Histoplasmosis typically presents as a systemic mycosis in dogs [1, 2, 7]. While the disease appeared to be localized primarily to the nasal cavity in the case presented, carpal swelling and lameness, as well as mild splenomegaly might have indicated extra-nasal involvement. Absent the results of any further diagnostics (e.g., synovial and/or splenic aspirates), this possibility can neither be confirmed nor excluded. This dog’s mild initial antigenuria (< 4 ng/mL [19]), along with his rapid and sustained clinical resolution with only 3 months of antifungal treatment, make a disseminated mycosis less likely, as systemic infections typically require longer courses of treatment [1,2,3].

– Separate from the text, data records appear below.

One subsystem of E_rectale_ATCC33656 (cumbof/muODE), a genome-scale metabolic model of an organism or community that the file does not name: 12 reactions and 1 gene.

1. ATP:2'-deoxy-5-hydroxymethylcytidine-5'-diphosphate phosphotransferase, EC 2.7.4.6
   ATP + 2'-Deoxy-5-hydroxymethylcytidine-5'-diphosphate <=> ADP + 2'-Deoxy-5-hydroxymethylcytidine-5'-triphosphate  (cytosol)
   Genes: NC_012781_1_380

2. ATP:UDP phosphotransferase, EC 2.7.4.6
   ATP + UDP <=> ADP + UTP  (cytosol)
   Genes: NC_012781_1_380

3. ATP:GDP phosphotransferase, EC 2.7.4.6
   ATP + GDP <=> ADP + GTP  (cytosol)
   Genes: NC_012781_1_380

4. ATP:nucleoside-diphosphate phosphotransferase, EC 2.7.4.6
   ATP + NDP <=> ADP + NTP  (cytosol)
   Genes: NC_012781_1_380

5. ATP:CDP phosphotransferase, EC 2.7.4.6
   ATP + CDP <=> ADP + CTP  (cytosol)
   Genes: NC_012781_1_380

6. ATP:IDP phosphotransferase, EC 2.7.4.6
   ATP + IDP <=> ADP + ITP  (cytosol)
   Genes: NC_012781_1_380

7. ATP:dADP phosphotransferase, EC 2.7.4.6
   ATP + dADP <=> ADP + dATP  (cytosol)
   Genes: NC_012781_1_380

8. ATP:dGDP phosphotransferase, EC 2.7.4.6
   ATP + dGDP <=> ADP + dGTP  (cytosol)
   Genes: NC_012781_1_380

9. ATP:dTDP phosphotransferase, EC 2.7.4.6
   ATP + dTDP <=> ADP + TTP  (cytosol)
   Genes: NC_012781_1_380

10. ATP:dCDP phosphotransferase, EC 2.7.4.6
   ATP + dCDP <=> ADP + dCTP  (cytosol)
   Genes: NC_012781_1_380

11. ATP:dUDP phosphotransferase, EC 2.7.4.6
   ATP + dUDP <=> ADP + dUTP  (cytosol)
   Genes: NC_012781_1_380

12. ATP:dIDP phosphotransferase, EC 2.7.4.6
   ATP + dIDP <=> ADP + dITP  (cytosol)
   Genes: NC_012781_1_380

Subsystem: guanosine deoxyribonucleotides de novo biosynthesis I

Monitoring of H. capsulatum antigen levels has been reported as effective means to monitor response to treatment in human and veterinary patients with histoplasmosis [8, 27]. It is noteworthy that this dog’s H. capsulatum urine antigen test was negative after just 2 weeks of itraconazole. The authors attributed this to the localized nature of the infection, and therefore relied on the appearance of the affected area to guide treatment decisions.
Because the test was repeatedly negative during follow-up evaluations, the improvement and resolution of clinical signs appeared to be the best means of monitoring the dog during treatment with itraconazole.

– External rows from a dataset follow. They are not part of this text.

One subsystem of Lactobacillus plantarum strain L. plantarum A6 (Tjmoutinho/Lactobacillus), a genome-scale metabolic model of Lactiplantibacillus plantarum: 7 reactions and 6 genes.
The model file names no subsystems; reactions are grouped by the subsystem or pathway that their identifiers have in BiGG, VMH, KEGG or MetaCyc.

- NAD + Glycerate <-> NADH + H+ + Tartronate semialdehyde in the cytosol. (R)-Glycerate:NAD+ oxidoreductase (EC 1.1.1.60), encoded by 1590_._625_._peg_._2276 or 1590_._625_._peg_._2276.
- NADP + Glycerate <-> NADPH + H+ + Tartronate semialdehyde in the cytosol. (R)-Glycerate:NADP+ oxidoreductase (EC 1.1.1.60), encoded by 1590_._625_._peg_._2276 or 1590_._625_._peg_._2276.
- Tartrate -> H2O + Oxaloacetate in the cytosol. (R,R)-tartrate hydro-lyase (oxaloacetate-forming) (EC 4.2.1.32), encoded by 1590_._625_._peg_._1053 or 1590_._625_._peg_._1054.
- NADP + Glycolate <-> NADPH + Glyoxalate + H+ in the cytosol. Glycolate:NADP+ oxidoreductase (EC 1.1.1.26, 1.1.1.79), encoded by 1590_._625_._peg_._772 and 1590_._625_._peg_._772.
- NAD + Glycolate <-> NADH + Glyoxalate + H+ in the cytosol. Glycolate:NAD+ oxidoreductase (EC 1.1.1.26, 1.1.1.29, 1.1.99.14), encoded by (1590_._625_._peg_._772 and 1590_._625_._peg_._772) or 1590_._625_._peg_._772.
- NAD + Glycine + Tetrahydrofolate <-> NADH + CO2 + NH3 + 5-10-Methylenetetrahydrofolate in the cytosol. glycine synthase (EC 1.4.4.2, 1.8.1.4, 2.1.2.10), encoded by 1590_._625_._peg_._2415.
- H+ + Hydroxypyruvate <-> CO2 + Glycolaldehyde in the cytosol. hydroxypyruvate carboxy-lyase (glycolaldehyde-forming) (EC 4.1.1.40), encoded by 1590_._625_._peg_._2539.

Genes: 1590_._625_._peg_._2276, 1590_._625_._peg_._1053, 1590_._625_._peg_._1054, 1590_._625_._peg_._772, 1590_._625_._peg_._2415, 1590_._625_._peg_._2539

Subsystem: Glyoxylate and dicarboxylate metabolism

We acknowledge a few limitations to this case report. Most importantly, diagnostics pertaining to the concurrent lameness were limited to radiographic studies. Infection of the carpal bones or joints with H. capsulatum cannot therefore be excluded. Carpal arthrocentesis with joint fluid cytology may have provided additional useful information, as organisms were routinely identified in synovial fluid in a recent series of cats with histoplasmosis and bone or joint involvement [22]. In addition, it is the opinion of the authors that this dog was not immunocompromised, as he had not received any immunomodulatory therapies prior to the onset of clinical signs and appeared otherwise systemically well. However, an occult disease process impacting immune responses (e.g., a congenital immunodeficiency syndrome such as selective immunoglobulin deficiency) cannot be completely excluded. During the dog’s physical examination, a heart murmur (grade II/VI) was noted and presumed to reflect a mitral valve regurgitant jet due to degenerative mitral valve disease or mitral valve dysplasia. Further diagnostics (i.e., echocardiogram, systemic blood pressure) to evaluate the murmur were recommended but declined by the owner. Concurrent endocarditis was therefore not excluded, but seems highly unlikely.
This case suggests that dogs with nasal mucocutaneous histoplasmosis may respond well to systemic antifungal therapy, and experience excellent long-term outcomes. H. capsulatum antigenemia and antigenuria may be absent or modest, and clinicians must therefore rely on the appearance of the affected area to guide treatment decisions.